### Assignment
From the first line of the data below, copy each line up to the one containing "Caption: of AKNA, MYC, and", and include that line too.

### Collected material
::::::::
Column: viruses-04-00581-s002.xls-72_hours-Ensembl
Caption: of AKNA, MYC, and ANKRD1 mRNA transcripts was confirmed by qPCR (Figure 5 and **Supplemental Figures 1 and 2**)  XLS-Document (XLS, 484 KB)  Click here for additional data file
Genes (1577): AAK1 AARS1 ABCB8 ABCC10 ABCC4 ABCC5 ABHD5 ABLIM3 ABRAXAS1 ABTB2 ACADSB ACSL1 ACTR5 ACVR1 ADAM17 ADAMTS13 ADARB1 ADGRE5 ADGRV1 ADH6 ADI1 ADM ADM2 ADNP ADO ADRM1 ADSS2 AEBP2 AEN AFAP1 AFF3 AFF4 AGA AGFG1 AGO2 AGO3 AGPS AGTPBP1 AGTRAP AGXT AGXT2 AHCTF1 AHCYL2 AHDC1 AHR AJUBA AKAP17A AKNA AKR1D1 ALAD ALDH16A1 ALDH1L2 ALDOC ALG14 ALG2 ALPK3 AMDHD2 AMIGO3 AMMECR1L AMOT AMOTL2 ANKAR ANKDD1A ANKRD1 ANKRD12 ANKRD13B ANKRD13C ANKRD13D ANKRD54 ANKS1A ANKS1B ANTKMT ANTXR2 ANXA3 AP1AR AP5S1 APOA2 AQP10 ARFGEF1 ARFGEF2 ARFIP1 ARG1 ARHGAP29 ARHGDIA ARHGEF2 ARHGEF40 ARID3A ARL13B ARL2 ARL4A ARL5B ARL8A ARL8B ARMC10 ARSD ARVCF ASAH1 ASB13 ASB6 ASNS ASS1 ATAD3A ATAD3B ATAD5 ATF3 ATF4 ATG101 ATG3 ATG4B ATG4D ATL3 ATN1 ATP11A ATP11B ATP13A1 ATP13A2 ATP2B4 ATP5F1D ATP6V0A2 ATP9B ATRIP ATXN2L AXIN1 B3GAT3 B3GNT7 B4GALT7 BACH2 BAD BAG1 BAMBI BANP BAZ1A BBC3 BCAN BCAR1 BCAR3 BCAS3 BCAT1 BEND7 BEST1 BEX1 BEX2 BHLHA15 BLOC1S4 BLTP3A BMF BMP2 BMP2K BNIP1 BNIP2 BNIP3 BNIP3L BOK BOLA1 BORCS7 BRAP BRD1 BRD3 BRD4 BRD9 BRF1 BRMS1 BRPF1 BRWD1 BTBD1 BTBD10 BYSL C10orf95 C12orf57 C15orf61 C19orf25 C1orf115 C1orf159 C1orf35 C5orf22 C8A CAB39 CABLES1 CADPS2 CALD1 CAMK2N2 CAMLG CAMSAP1 CANX CAPN15 CAPN2 CAPN5 CAPN7 CARS1 CARS2 CASKIN2 CASP8 CASZ1 CBARP CBFA2T2 CBL CBR1 CBX4 CBX6 CC2D1A CCDC142 CCDC174 CCDC183 CCDC186 CCDC22 CCDC6 CCDC93 CCDC9B CCN1 CCN2 CCNJ CCNT2 CCSER2 CD151 CD300LF CD320 CD55 CDC16 CDC42EP1 CDCA4 CDH2 CDK13 CDK14 CDK19 CDK2AP2 CDK5R1 CDK9 CDKN2AIP CDKN2B CDR2L CEBPB CEBPG CELSR1 CELSR2 CELSR3 CENPC CENPF CEP104 CEP170 CEP170B CEP76 CEP83 CGRRF1 CHAC1 CHERP CHFR CHKA CHMP4C CHMP6 CHORDC1 CHST10 CHST3 CHTF18 CHUK CIAO3 CIAPIN1 CISD2 CLCF1 CLCN7 CLDN14 CLDN3 CLDN7 CLDN9 CLGN CLIC4 CLIP1 CLIP4 CLTA CLUH CMSS1 CMTM4 CMTR2 CNDP2 CNIH4 CNNM2 CNOT12 COG3 COG7 COMMD5 COMT COPE COQ10B COQ4 CORO1B CORO7-PAM16 CPE CPEB4 CPLANE2 CREB3 CREB5 CREBRF CREM CROCC CSF1 CSNK1G3 CSNK2A2 CSRNP1 CSRNP2 CSTB CTH CTNS CTTNBP2 CUL9 CXCL1 CXCL2 CXCL5 CXCL8 CXXC5 CYB5R1 CYLD CYP20A1 CYP26B1 DAAM1 DAB2 DAGLA DAPK3 DBN1 DBR1 DCAF1 DCAF10 DCAF4 DCHS1 DCP1B DCP2 DCUN1D3 DDHD1 DDIT3 DDIT4 DDR2 DDRGK1 DDX10 DDX19B DDX20 DDX27 DDX28 DDX31 DDX49 DDX55 DEF8 DEGS1 DENND4B DEPP1 DERL1 DERL2 DGCR6 DGCR6L DGKH DGKQ DHRS13 DHRS4 DHRS7 DHX33 DHX34 DHX37 DIMT1 DKC1 DLAT DLG5 DNAAF5 DNAJA2 DNAJA3 DNAJB5 DNAJB9 DNAJC10 DNAJC18 DNAJC2 DNAJC25 DNAJC3 DNAJC4 DNASE2 DNPEP DNTTIP2 DOCK11 DOHH DPH1 DPH2 DPH7 DPY19L3 DSC2 DST DTNA DTX3 DTX3L DUS3L DUSP1 DUSP10 DUSP12 DUSP16 DUSP4 DUSP5 DUSP7 DUSP8 DYM DYNC1LI1 DYNC1LI2 E4F1 EAPP ECE2 ECI1 EEA1 EEF2 EEFSEC EFL1 EHD4 EIF1 EIF2B2 EIF3J EIF4EBP1 EIPR1 ELAVL3 ELF1 ELF2 ELK1 ELK4 ELL ELOB ELOF1 EMILIN2 ENAH ENC1 ENOX2 EP400 EPHA2 EPO EPS15L1 ERAP1 ERF ERN1 ERO1B ERP44 ESF1 ESRRA EXOC3 EXOSC4 EXOSC5 EXOSC8 F12 FAAP100 FABP1 FABP3 FADD FADS3 FAF1 FAHD1 FAM135A FAM13A FAM177A1 FAM20A FAM50A FAM50B FAM53B FAM53C FASTKD1 FBLIM1 FBN1 FBRS FBXL14 FBXL18 FBXL2 FBXL6 FBXO45 FBXW5 FEM1A FEZ2 FEZF2 FGF2 FGFRL1 FHIP2B FHOD3 FIBIN FJX1 FKBP10 FKBP2 FKRP FLCN FLII FLNC FLRT2 FLRT3 FLVCR1 FMNL2 FMO5 FNBP1L FNBP4 FNDC3B FNIP1 FOSL2 FOXK2 FOXP4 FOXQ1 FRAT1 FRAT2 FST FSTL1 FSTL3 FTSJ1 FURIN FUT1 FUT5 FYN FYRD1 FZD9 G6PC3 G6PD GADD45A GAK GAREM1 GARS1 GATA2 GATA6 GBE1 GCAT GCC1 GCLC GCNT1 GCNT3 GDF1 GDF15 GEM GIGYF1 GIPC1 GIT1 GJB1 GJD3 GK2 GLA GLI1 GLRX3 GLS GM2A GMPPB GNA13 GNAQ GNAZ GNB1L GNG5 GNPTG GNS GOLGA1 GOLGA4 GPATCH4 GPN2 GPR35 GPRC5C GPSM1 GPT2 GRB14 GRINA GRPEL2 GSN GTF2B GTF2H1 GTPBP2 GTPBP4 GTPBP6 GTPBP8 GULP1 GZF1 H1-1 H1-10 H1-4 H2AC20 H2AC25 HAGHL HAUS6 HCAR2 HDAC10 HDAC3 HDAC4 HDAC9 HEATR1 HEATR6 HECA HELZ2 HERC1 HERPUD1 HERPUD2 HES4 HEXD HEY1 HGSNAT HID1 HILPDA HINT3 HIVEP2 HKDC1 HLCS HM13 HMGCS2 HMGN4 HNF4G HOXC13 HPS6 HS3ST3A1 HS3ST3B1 HSD17B14 HSPA13 HSPA5 HSPA9 HSPB1 HSPB8 HSPH1 HYAL2 HYOU1 IARS1 IBTK ICA1 ICAM1 ID1 ID2 ID3 IER2 IER3IP1 IFITM3 IFNAR2 IFRD1 IFRD2 IGDCC3 IGFBP7 IL17RA IL17RD IL32 IL4R IL6ST INF2 INHBA INHBE INO80E INPP1 INPP4A INPP5E INPP5K INSIG2 INVS IP6K1 IPO7 IPPK IRAK2 IRF1 IRF2BP2 IRGQ IRS1 IRS2 ISG15 ISG20 ISL2 ITFG2 ITPKC JADE2 JADE3 JAG2 JAK1 JAZF1 JDP2 JMJD4 JMY JUN JUNB JUND KANSL1 KATNB1 KCMF1 KCNG3 KCNMB3 KCTD12 KCTD15 KDSR KEAP1 KICS2 KIDINS220 KIF21A KIF21B KIF5B KIFC3 KLC2 KLF10 KLF11 KLF13 KLF15 KLF4 KLF6 KLHDC7B KLHL11 KLHL18 KLHL21 KLHL22 KLHL24 KLHL30 KLHL42 KMT5C KPNA3 KPNA4 KREMEN1 KRT18 KRT19 KRT8 KRTCAP2 KTI12 KTN1 LACTB2 LAD1 LAMA3 LARP6 LARS1 LCLAT1 LENG1 LETM1 LGALS3 LHFPL2 LIF LIMD2 LIMK1 LITAF LLGL2 LMLN LMNA LMO4 LONP1 LONRF1 LONRF3 LOX LPXN LRIF1 LRRC14 LRRC4 LRRC8A LRRC8D LRSAM1 LRWD1 LSG1 LTBP1 LURAP1L LUZP1 LYRM1 LYSET LYSMD4 LZTS2 LZTS3 MACO1 MAEA MAFF MAFG MAFK MAMDC4 MAML3 MANF MAP1B MAP1LC3B MAP1S MAP3K10 MAP3K12 MAP4K3 MAPK12 MAPK8IP1 MAPK8IP2 MAPK8IP3 MARCHF5 MARK4 MARS1 MBD3 MBNL2 MCAM MCFD2 MCL1 MCM3AP MCOLN1 MCOLN3 MDM2 MED10 MED15 MED16 MED17 MED22 MEF2A METRNL MEX3B MEX3C MEX3D MFHAS1 MFSD6 MGA MGAT4C MIA2 MIB2 MICAL1 MICALL1 MID1IP1 MIDEAS MIIP MITD1 MLLT1 MLXIPL MLYCD MMP14 MNT MOB1B MON1B MORC3 MOSPD1 MPZL2 MRAS MRM3 MRNIP MRPL34 MRPL48 MRPL58 MRPS12 MRPS26 MSANTD3 MSI2 MTDH MTG2 MTHFD1L MTHFD2 MTHFD2L MTMR6 MUS81 MVB12A MXD1 MXRA8 MYBBP1A MYC MYCBP2 MYCL MYEF2 MYO1A MYO9A MYO9B N4BP2 NAA40 NACC2 NAF1 NAMPT NAPRT NARS1 NAT9 NBEA NCDN NDOR1 NDRG1 NDUFAF2 NDUFAF3 NDUFS7 NEB NENF NES NEURL2 NEURL3 NEURL4 NFE2L1 NFIL3 NFIX NFKB2 NFKBIA NFKBIB NFKBID NFKBIE NFXL1 NIBAN1 NIFK NINJ1 NINL NIPA1 NIPAL2 NKAPD1 NKIRAS1 NME3 NOB1 NOC3L NOL10 NOL4L NOP16 NOSTRIN NOTCH1 NPAS2 NPDC1 NPRL2 NR0B2 NR1D1 NR1D2 NR2C1 NR3C1 NR4A1 NRCAM NRIP1 NRP2 NT5C NT5C1B NT5E NUMBL NUP58 NUPR1 NUS1 NVL OCLN OGFOD2 OPA1 OPLAH ORAI2 ORAI3 ORC5 OSBP2 OSGIN1 OSGIN2 OSTM1 OXTR P4HA1 PABPC1 PABPC3 PACC1 PACS1 PAFAH2 PAIP1 PANX1 PAQR3 PARD3 PARP3 PARS2 PATZ1 PAWR PCBP1 PCBP2 PCBP4 PCK2 PDCD2L PDCD7 PDE3A PDE4D PDGFA PDLIM2 PDLIM3 PDPK1 PDRG1 PDS5B PDZK1 PELP1 PER1 PES1 PEX1 PEX14 PEX16 PFKFB2 PFKFB4 PGAP6 PGK1 PHF14 PHGDH PHIP PHLDA1 PHLPP1 PHLPP2 PIAS1 PIAS3 PICK1 PIDD1 PIEZO1 PIK3IP1 PILRB PIM3 PIP4P1 PITPNM1 PITX1 PKD1 PLA1A PLA2G4C PLBD2 PLCG2 PLEC PLEKHA3 PLG PLIN3 PLK2 PLPP1 PLPP3 PLXNA1 PLXNA3 PLXNB2 PMAIP1 PNMA3 PNPLA8 POLB POLD1 POLM POLR1A POLR1C POLR1G POLR3C POLRMT POMT1 PPA1 PPAN PPARGC1B PPFIA1 PPM1E PPM1M PPP1R15A PPP1R15B PPP1R3C PPP1R8 PPP2R2B PPP2R5A PPP3CB PPP4R2 PPRC1 PRDM4 PREB PRELID3A PRICKLE3 PRKAA2 PRKAR1B PRKRA PRMT2IP PRMT3 PROSER2 PRR14 PRR15L PRSS23 PSAT1 PSEN2 PSMD6 PSMG1 PTBP2 PTDSS2 PTMS PTOV1 PTPDC1 PTPN21 PTPN23 PTPRK PUF60 PUS1 PUS7 PXK PYCR3 PYGB RAB11B RAB32 RAB37 RAB3IL1 RAB9A RABEP2 RABGGTB RABL3 RABL6 RAD50 RAD51D RAI1 RANGAP1 RAP1GAP RAP1GDS1 RASD1 RASEF RASGEF1B RASSF1 RASSF7 RBCK1 RBL1 RBM24 RBM28 RCAN2 RCL1 RCN1 RECQL5 RELB REPS1 REV1 REV3L REXO4 RFNG RFXAP RGS2 RHBDD2 RHBDD3 RHBDF1 RHBDF2 RHOB RHOBTB1 RHOF RHOQ RHOT1 RHOU RHPN1 RIOK3 RIOX1 RIPK1 RIPOR1 RIPOR3 RMP64 RNASEH1 RND3 RNF139 RNF166 RNF207 RNF41 RNF44 RNF6 RNH1 RNPEPL1 RO60 RP9 RPAP2 RPF2 RPGR RPIA RPL13 RPLP2 RPP25 RPP38 RPRD1A RPS16 RPS2 RPS21 RPS6KC1 RPUSD1 RRAD RRAGC RRM2 RRN3 RRP1 RRP12 RRP7A RRP9 RRS1 RSAD1 RSBN1 RTCA RTN4RL2 RTRAF RUFY3 RUNX1 RXYLT1 S100P S1PR1 SACS SAMD4A SARS1 SBDS SBF1 SBK1 SBNO1 SCAMP1 SCAND1 SCLY SCMH1 SCYL2 SDC3 SDF2L1 SDSL SEC23IP SEL1L SELENOS SEMA3B SEMA4C SEMA6A SEMA7A SENP6 SEPSECS SERPINA11 SERPINE2 SESN2 SETD7 SETMAR SFT2D1 SFT2D3 SFXN4 SGSH SH2B2 SH2B3 SH3BP2 SH3KBP1 SH3PXD2A SH3RF1 SH3TC1 SHB SHMT2 SHPK SIAE SIK1 SINHCAF SIPA1L2 SIRT1 SIVA1 SKI SKIL SLC12A2 SLC12A7 SLC16A12 SLC16A4 SLC16A7 SLC17A2 SLC17A9 SLC19A1 SLC1A4 SLC1A5 SLC20A1 SLC20A2 SLC22A15 SLC25A10 SLC25A25 SLC25A36 SLC25A46 SLC25A6 SLC26A1 SLC26A11 SLC27A4 SLC2A11 SLC2A4 SLC2A6 SLC2A8 SLC32A1 SLC33A1 SLC34A2 SLC35B3 SLC35E3 SLC35F6 SLC38A10 SLC38A2 SLC38A9 SLC3A2 SLC43A1 SLC43A2 SLC46A1 SLC4A11 SLC4A5 SLC4A7 SLC52A2 SLC5A10 SLC60A2 SLC61A1 SLC66A1 SLC6A9 SLC71A2 SLC7A1 SLC7A11 SLC7A5 SLC9A1 SLC9B2 SLC9D1 SLX9 SMAD6 SMAD7 SMCHD1 SMCR8 SMG1 SMG6 SMG8 SMG9 SMIM29 SMNDC1 SMOC1 SMOX SMTN SMURF2 SNTB1 SNX18 SNX19 SOCS3 SORBS1 SORL1 SOWAHC SOX4 SOX9 SP100 SP5 SPAG9 SPARC SPATA13 SPATA20 SPATA2L SPCS3 SPHK1 SPHK2 SPIRE2 SPNS1 SPOCK2 SPON2 SPRED1 SPRTN SPRY2 SPRY4 SPSB2 SPTBN1 SPTBN2 SPTBN5 SQSTM1 SREBF1 SREK1 SRF SRPRB SRSF6 SSR3 SSR4 SSTR2 ST3GAL1 STAG1 STC2 STEAP3 STIM2 STK38L STOML1 STX17 STX18 STX3 STX6 STXBP3 SUCO SULT1C4 SURF6 SUSD1 SV2A SWAP70 SWT1 SYF2 SYNGR3 SYNM SYT11 SYTL5 TACC2 TAF1 TAF1A TAF1C TAF1L TAMM41 TARS1 TAX1BP1 TAX1BP3 TBC1D12 TBC1D16 TBC1D25 TBC1D9 TBL2 TBL3 TBPL1 TBX2 TCF12 TCF7L2 TCP11L2 TDG TEAD3 TEAD4 TEDC1 TENT5A TENT5B TERT TES TFAM TFDP2 TFE3 TFEB TGFBRAP1 TGIF1 TGIF2 THAP7 THAP8 THBS1 THSD4 TIGAR TIGD5 TIMM29 TIMM44 TJP1 TLE1 TLE4 TLNRD1 TM2D3 TMC7 TMCC1 TMCO4 TMED5 TMEM115 TMEM140 TMEM151A TMEM170A TMEM216 TMEM260 TMEM33 TMEM37 TMEM44 TMEM60 TMEM87A TMEM87B TMPRSS9 TMT1A TMX3 TNFAIP2 TNFRSF10D TNFRSF12A TNFRSF1A TNFRSF21 TNKS2 TNPO1 TNPO2 TNS1 TNS3 TOB1 TOGARAM1 TOLLIP TOR4A TOX3 TP53BP2 TP53INP1 TP53RK TPRA1 TPST2 TRABD TRAF2 TRAF3 TRAF4 TRAM1 TRAPPC13 TRIB1 TRIB3 TRIM11 TRIM2 TRIM27 TRIM35 TRIM47 TRIM65 TRIM8 TRIP6 TRMT1 TRMT10C TRMT2A TRMT44 TRMT6 TRMT61A TSC2 TSC22D2 TSEN15 TSPAN4 TSPYL2 TSR1 TSSC4 TTC17 TTC21B TTC39A TTL TTLL12 TUBA4A TUBB2A TUBB4A TUBE1 TUBGCP6 TUT4 TWNK UAP1L1 UBALD1 UBC UBN1 UBXN4 UCHL5 UCKL1 UGDH UGT1A6 ULBP1 ULK1 ULK3 UNC50 UNC5B UNKL UPF1 UPF3A UPF3B URB1 URB2 USP15 USP20 USP36 USP42 USP54 UTP11 UTP14A UTP25 UTP3 VAC14 VANGL1 VAPA VCAN VEZT VIM VPS13C VPS18 VPS37B VPS37C WARS1 WBP1L WDFY2 WDR24 WDR35 WDR45 WDR62 WDR77 WDR81 WEE1 WFS1 WIPI1 WNK2 WRN XAB2 XBP1 XPO5 XPOT XRN2 YARS1 YARS2 YJU2B YRDC ZBTB10 ZBTB16 ZBTB20 ZBTB21 ZBTB35 ZBTB38 ZBTB4 ZBTB45 ZBTB7B ZC3H12A ZC3H13 ZCCHC10 ZEB1 ZFAND2A ZFAND3 ZFAND5 ZFHX2 ZFP36L1 ZFP62 ZFP69B ZFP91 ZFPL1 ZFPM1 ZGPAT ZIC4 ZKSCAN7 ZMYM5 ZMYND11 ZNF141 ZNF142 ZNF205 ZNF263 ZNF274 ZNF302 ZNF319 ZNF324 ZNF35 ZNF354B ZNF418 ZNF425 ZNF451 ZNF473 ZNF48 ZNF510 ZNF516 ZNF532 ZNF543 ZNF552 ZNF574 ZNF579 ZNF598 ZNF669 ZNF678 ZNF696 ZNF703 ZNF706 ZNF71 ZNF74 ZNF746 ZNF768 ZNF770 ZNF777 ZNF800 ZNF821 ZNRF2 ZSCAN2 ZSCAN29 ZXDA ZXDC ZZZ3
::::::::
### Reply
Column: viruses-04-00581-s002.xls-72_hours-Ensembl
Caption: of AKNA, MYC, and ANKRD1 mRNA transcripts was confirmed by qPCR (Figure 5 and **Supplemental Figures 1 and 2**)  XLS-Document (XLS, 484 KB)  Click here for additional data file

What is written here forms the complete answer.